(Na passada segunda-feira à noite, ainda na ressaca do regresso de uma curta viagem, assisti na televisão a um jogo de futebol especial, incomparavelmente distinto do que foi ontem o empolgante INTER-BARCELONA, mas não por isso menos emotivo. Estou a referir-me ao AVES SAD-BOAVISTA, no chamado campeonato dos aflitos. Impressionou-me vivamente o entusiasmo dos adeptos do BOAVISTA que acompanharam a sua equipa até à Vila das Aves. O registo desta pequena crónica é necessariamente intimista, pois o BOAVISTA era o clube do meu Pai, foi através dele que se concretizou a minha iniciação futebolística e não há socialização mais forte do que a da relação Pai-Filho nas bancadas do Estádio do Bessa. A história da minha mudança ainda criança dos axadrezados para o SLB explica-se pela intervenção de um inspetor da Judiciária do Porto, o Inspetor Bastos, benfiquista de gema, amigo do meu Pai e cliente habitual do restaurante do meu Avô José, então proprietário do hoje ainda existente Restaurante o Botas, na Travessa do Carmo, bem em frente ao edifício da GNR, que me fez sócio do Benfica ainda não tinha entrado na instrução primária. Por tudo isto, o jogo de segunda-feira foi para mim uma carrada de emoções, tanto mais que o BOAVISTA vive dias difíceis, precisava urgentemente de uma vitória, até porque se perdesse descia automaticamente à segunda Liga. Vibrei com a vitória arrancada a ferros, com um novo treinador que o clube foi desencantar nos fins do mundo, um escocês de grande tarimba, que tudo indica galvanizou aquele arremedo de equipa em termos táticos e, mais do que isso, levou a massa associativa atrás numa espécie de ressurreição salvífica, que adiou o pior, até porque com o FCP em casa e o Arouca fora, o horizonte do Bessa continua o pior possível.)

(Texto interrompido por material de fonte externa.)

Source: Rummagene, which extracts columns of genes from supplementary tables. Genes are given as human symbols even where the study used another organism, and not in the table's order.

Genes (5): SDHA SDHAF2 SDHB SDHC SDHD
Column: vsi-41-30.nxml-Table_3-Gene

Paper: PMC12643793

Desde que os axadrezados foram campeões com o inconfundível Jaime Pacheco, a história do Boavista é de um manifesto plano inclinado, sobretudo na sequência de inequívocas incompetências de gestão já iniciadas no mandato de Valentim Loureiro e depois no de João Loureiro, seu filho.
Esse plano inclinado tem-se traduzido em sucessivos constrangimentos financeiros, com impedimento de novas contratações, limitações enormes na constituição do plantel que só a formação desportiva da casa ajudou a aguentar. Este ano, no chamado mercado de janeiro, o clube conseguiu desencantar um conjunto de jogadores encalhados no desemprego, em média de idade avançada, mas com alguma qualidade, da qual o guarda-redes checo Tomás Vaclic constitui o exemplo mais sonante e que tem valido em alguns jogos do salve-se quem puder.

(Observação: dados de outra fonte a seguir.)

Paper: PMC10985230
Gene lists read by software from the paper's tables and supplementary files (Rummagene). Names were converted to human gene symbols, whatever the organism studied; row order is not kept.

Column: mmc3.csv--Marker_gene
Genes (777): AASDHPPT, ABCC2, ABCD3, ABCD4, ABHD12, ABLIM1, ACADM, ACAT1, ACIN1, ACKR2, ACKR3, ACOT9, ACOX3, ACSF2, ACSL1, ACTB, ACTG1, ACTN1, ACTN4, ADIRF, ADRM1, AFF1, AFG3L2, AGK, AHNAK, AHNAK2, AIFM1, AKAP1, AKAP12, AKAP8, AKR1C2, ALCAM, ALDH1B1, ALDH1L2, ALDH3A1, ALDH3A2, ALDH7A1, ANAPC4, ANGPTL4, ANKRD2, ANXA1, ANXA5, ANXA7, AP5Z1, APMAP, APRT, ARGLU1, ARHGAP29, ARHGAP35, ARHGAP45, ARK2N, ASAH1, ASAP1, ASS1, ATF3, ATM, ATP1A1, ATP1B1, ATP1B3, ATP2C1, ATP5F1A, ATP5F1B, ATP5F1C, ATP5IF1, ATP5ME, ATP5MF, ATP5PB, ATP5PD, ATP5PO, ATXN10, AXIN1, AZGP1, BANF1, BASP1, BAZ1B, BCL2L13, BIRC5, BIRC6, BLMH, BLOC1S1, BLVRB, BMS1, BOLA1, C1QBP, C1orf174, C22orf39, C2CD3, C2orf69, CA12, CA2, CALD1, CALR, CALU, CANX, CAPN1, CARS2, CASP4, CASP7, CAV1, CAV2, CAVIN1, CAVIN2, CBX1, CCAR1, CCDC107, CCDC51, CCDC80, CCDC9B, CCN2, CCT2, CD109, CD14, CD151, CD44, CD55, CD63, CD82, CD9, CDCA8, CDH13, CDH2, CDK2, CEBPB, CENPA, CENPF, CEP120, CEP135, CEP41, CFL1, CHCHD3, CHD6, CIAO2B, CISD1, CKAP4, CKAP5, CLCA2, CLMN, CNTROB, COL17A1, COLGALT1, COQ9, COX11, COX4I1, COX6C, COX7C, COXFA4, CPD, CPNE3, CPOX, CPT2, CRABP2, CREG1, CROCC, CSRP2, CST3, CSTA, CTIF, CTSC, CXCL16, CYC1, DAZAP1, DBN1, DCPH1, DCTN6, DDB1, DDX17, DDX20, DDX23, DDX50, DDX52, DDX60L, DENND2B, DKC1, DLD, DLG5, DMKN, DNAJB14, DNAJB4, DNAJC10, DNAJC11, DNAJC19, DOLPP1, DRAP1, DSC3, DSG2, DST, DUT, E4F1, EBP, ECH1, ECHS1, EDEM1, EEA1, EEF1B2, EEF1G, EGFR, EIF2B2, EIF3A, EIF3E, EIF3F, EIF3H, EIF3K, EIF3L, EIF4B, ELOVL5, ENO1, EPHA4, ERCC1, ETFA, ETFDH, ETFRF1, EVI5L, EWSR1, EZR, FAF2, FAHD1, FAM193A, FAM89B, FAN1, FAP, FARP1, FASN, FBL, FBXO31, FDX1, FGFBP1, FH, FKBP1A, FKBP2, FKBP9, FLNA, FLRT3, FMNL2, FN1, FN3KRP, FOSB, FSAF1, FSCN1, FSTL1, FUBP3, FXR1, FXYD3, G6PC3, GADD45GIP1, GALK2, GJB3, GLIPR2, GLUL, GM2A, GOLGB1, GPC1, GPI, GPR137, GRPEL1, GSR, GSTP1, H1-10, H2AX, HADH, HADHA, HADHB, HAT1, HDGFL3, HEATR1, HEG1, HELZ, HIBCH, HK1, HMGA1, HMGN3, HMGN4, HNRNPA2B1, HNRNPAB, HNRNPC, HNRNPH3, HNRNPM, HNRNPR, HRCT1, HSP90B1, HSPA4, HSPA9, HSPB1, HSPD1, HSPE1, HTRA1, HYOU1, IDH1, IDH2, IDH3A, IFI16, IFIT1, IGF2BP3, IGFBP6, IGFBP7, IGFL1, IKBIP, IL6R, IMMT, IMPDH2, INAVA, INO80D, IRF2BPL, IRS2, ISG15, ITGA6, ITGAV, ITGB4, JMJD6, KANK2, KCMF1, KCNIP3, KHNYN, KIAA1217, KIF14, KLF5, KLHDC2, KMT2C, KMT2D, KPNB1, KRIT1, KRT10, KRT14, KRT15, KRT17, KRT18, KRT5, KRT6A, KRT7, KRT8, LAD1, LAMA3, LAMB1, LAMB3, LCN2, LDHB, LDLRAD3, LEMD2, LETM1, LETMD1, LGALS1, LIMA1, LMAN1, LMNA, LMNB2, LPIN1, LRPPRC, LTBP3, LUC7L3, LYAR, LYST, MAEA, MAGED1, MAN2B1, MAOA, MCAM, MCM6, MDC1, MDH2, MGST3, MIA3, MICOS10, MICU1, MIF, MINDY2, MIOS, MLLT1, MME, MON1B, MPC2, MRPL12, MRPL41, MRPL52, MRPL58, MSH3, MSLN, MT1E, MTIF2, MTMR3, MTSS1, MUC1, MUC16, MYBBP1A, MYCBP2, MYL6, MYO5A, NACA, NCOR1, NCSTN, NDEL1, NDRG1, NDUFA10, NDUFA13, NDUFA2, NDUFA8, NDUFAF2, NDUFB2, NDUFB6, NDUFB7, NDUFB9, NDUFS3, NDUFS4, NDUFS5, NDUFS6, NDUFV2, NEBL, NEK9, NEXN, NFATC2IP, NFX1, NIPSNAP2, NME1, NNMT, NNT, NOC3L, NOLC1, NOP10, NOP14, NOP2, NOTCH1, NPC2, NPM1, NRCAM, NSD2, NT5C, NT5C2, NUBP1, NUCB1, NUCLEOLIN, NUMA1, NUP153, NUP93, NUPR1, NUSAP1, OCIAD2, OGDH, OGFRL1, OSBPL1A, OSBPL9, OTUD7B, P4HB, PACS2, PADI2, PAICS, PALMD, PAN2, PARK7, PARP1, PBXIP1, PCK2, PDCD11, PDCD4, PDHX, PDLIM4, PDLIM7, PERP, PFDN2, PFKP, PFN1, PGRMC1, PHB1, PHB2, PHF23, PHF5A, PHLDA1, PI3, PI4K2A, PITHD1, PKP2, PNN, PODXL, POLD3, POLDIP2, PPA1, PPIB, PPIG, PPL, PPP1R16A, PPP1R18, PRDX1, PRDX5, PRDX6, PRELID1, PRNP, PRODH, PROM2, PRPF40A, PRPF6, PRPF8, PRUNE1, PSCA, PSMB1, PSMB3, PSME1, PTGES, PTPRF, PTPRK, PUM1, PWP2, PXDC1, PXDN, RAB1A, RAB3IP, RACK1, RAD50, RAI14, RALGPS2, RANBP2, RBAK, RBM25, RBM28, RBMX, RCBTB1, RCN1, RCN2, RDH16, REL, RHBDF1, RIN1, RIOX2, RNF20, RNF26, RPL10, RPL10A, RPL11, RPL12, RPL13, RPL14, RPL15, RPL18, RPL18A, RPL19, RPL22L1, RPL23A, RPL24, RPL26, RPL27, RPL29, RPL3, RPL31, RPL32, RPL37, RPL38, RPL4, RPL5, RPL6, RPL7, RPL7A, RPL8, RPLP1, RPS11, RPS12, RPS13, RPS14, RPS15, RPS15A, RPS16, RPS18, RPS19, RPS2, RPS21, RPS23, RPS24, RPS25, RPS27A, RPS27L, RPS28, RPS3, RPS3A, RPS4X, RPS5, RPS6, RPS6KA4, RPS7, RPS8, RPS9, RPSA, RRAGB, RRP1, RRP12, RRP15, RSBN1L, RSL1D1, RXYLT1, S100A11, S100A13, S100A14, S100A2, S100A4, S100A6, S100A8, S100A9, SAA1, SAFB, SAP18, SCAMP1, SCAMP3, SCD, SCMH1, SCO1, SCP2, SCRIB, SDC1, SDC4, SDCBP, SDHA, SDHAF2, SEC61B, SEC61G, SECISBP2L, SELENBP1, SEMA3F, SENP2, SENP5, SEPTIN6, SERPINE1, SERPINE2, SERPINH1, SETD1B, SF3A1, SFPQ, SFRP1, SFXN1, SHARPIN, SHPRH, SIRT2, SLBP, SLC16A7, SLC20A1, SLC25A11, SLC25A12, SLC25A24, SLC25A5, SLC25A6, SLC2A1, SLC33A2, SLC35E2B, SLC39A3, SLC39A8, SLC39A9, SLC3A2, SLC43A3, SLC46A3, SLIRP, SLPI, SLTM, SMC3, SMG7, SNAPIN, SNRPC, SNRPD2, SNRPF, SOD2, SOWAHC, SOX4, SPG7, SPIRE1, SPTAN1, SPTBN1, SRD5A1, SREK1IP1, SRGAP2, SRP14, SRRM2, SRSF1, SRSF4, SRSF7, SSH2, SSR3, STOM, STON2, STT3B, SUCLG2, SUDS3, SUGCT, SUPT16H, SUPT5H, SUPV3L1, SYNE2, TAGLN, TAGLN2, TBCB, TCERG1, TCOF1, TDRP, TFAM, TFDP1, TGFBR3, TGM1, TGM2, THOC2, THOC5, TIMM44, TIMM50, TIMP1, TIMP3, TKT, TM4SF1, TMBIM6, TMEM139, TMEM14C, TMEM214, TMEM33, TMOD3, TMSB10, TMSB4X, TMT1A, TNPO2, TOMM40, TOMM70, TOP1, TOP2A, TOPORS, TOR1AIP2, TPM1, TPM2, TPM3, TPM4, TPR, TPST1, TRAP1, TRIM29, TRIM33, TRMT112, TSPO, TTPAL, TUSC1, TXN, TXNRD2, U2SURP, UBE2J2, UBE3B, UBL5, UBL7, UBLCP1, UBP1, UBXN4, ULK1, UNC5B, UQCC2, UQCR10, UQCRC1, UQCRC2, UQCRQ, URI1, USP25, USP4, UTP14A, UTP20, VAMP2, VAPB, VDAC1, VDAC2, VDAC3, VGLL3, VIM, VKORC1, VWA8, WAPL, XIAP, XPC, YBX1, YME1L1, ZBTB2, ZC3H18, ZC3HAV1, ZC3HC1, ZCCHC9, ZFP36, ZHX1, ZMAT2, ZNF197, ZNF236, ZNF28, ZNF451, ZNFX1, ZNHIT1, ZNHIT3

A permanência no clube, sabe-se lá porquê, de jogadores de uma alma insuperável, como o colombiano Seba Pérez e o espanhol Rodrigo Abascal, a qualidade da juventude de um Reisinho que não se entende a razão da sua permanência e a abnegação por vezes desajeitada de Salvador Agra, aos quais se junta o avançado-centro da seleção da Eslováquia Bosenick, gerou um caldo de equipa que o tal escocês de tarimba, Stuart Baxter, parece ter reacendido, sabe-se lá com que poção mágica.
O jogo desta segunda-feira foi comovente, embora as minhas emoções devam ser contextualizadas pela minha relação afetiva com este clube símbolo da resistência dos pequenos. A sequência do jogo colocou o BOAVISTA primeiro na descida à segunda liga, para depois levar a cabo uma recuperação épica.

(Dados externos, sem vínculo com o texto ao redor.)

Paper: PMC3863995
Gene lists read by software from the paper's tables and supplementary files (Rummagene). Names were converted to human gene symbols, whatever the organism studied; row order is not kept.

Column: v1.xml-Table_2-Gene
Genes (15): GRIN2D, OTX2, FOXP1, LHX8, EMX2, ETV1, PAX6, NKX2-1, SEMA6A, PLPP4, NR2F2, LHX9, DLX1, ITPRIPL1, DLX6

Column: v1.xml-Table_3-Unnamed_2
Genes (9): DLX6, ETV1, PAX6, GRIN2D, DLX1, LHX9, PLPP4, LHX8, NKX2-1

Column: v1.xml-Table_3-ED4; v1.xml-Table_3-ED6; v1.xml-Table_3-ED8; v1.xml-Table_3-ED10; v1.xml-Table_3-ED12
Genes (13): LHX8, FOXP1, DLX1, EMX2, ITPRIPL1, PLPP4, GRIN2D, PAX6, ETV1, LHX9, SEMA6A, NKX2-1, DLX6

Column: v1.xml-Table_3-P1
Genes (6): PAX6, PLPP4, EMX2, LHX8, NKX2-1, FOXP1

Intertemporalmente foi como se continuasse nas bancadas do velho Bessa a vibrar com o meu Pai que conhecia pessoalmente o Fernando Caiado, velha glória dos axadrezados. Da minha poltrona para aquelas bancadas da memória foi uma longa viagem afetiva. Dois jogos mais e veremos se o escocês de olhos felinos conduzirá o BOAVISTA à redenção. Espero que sim.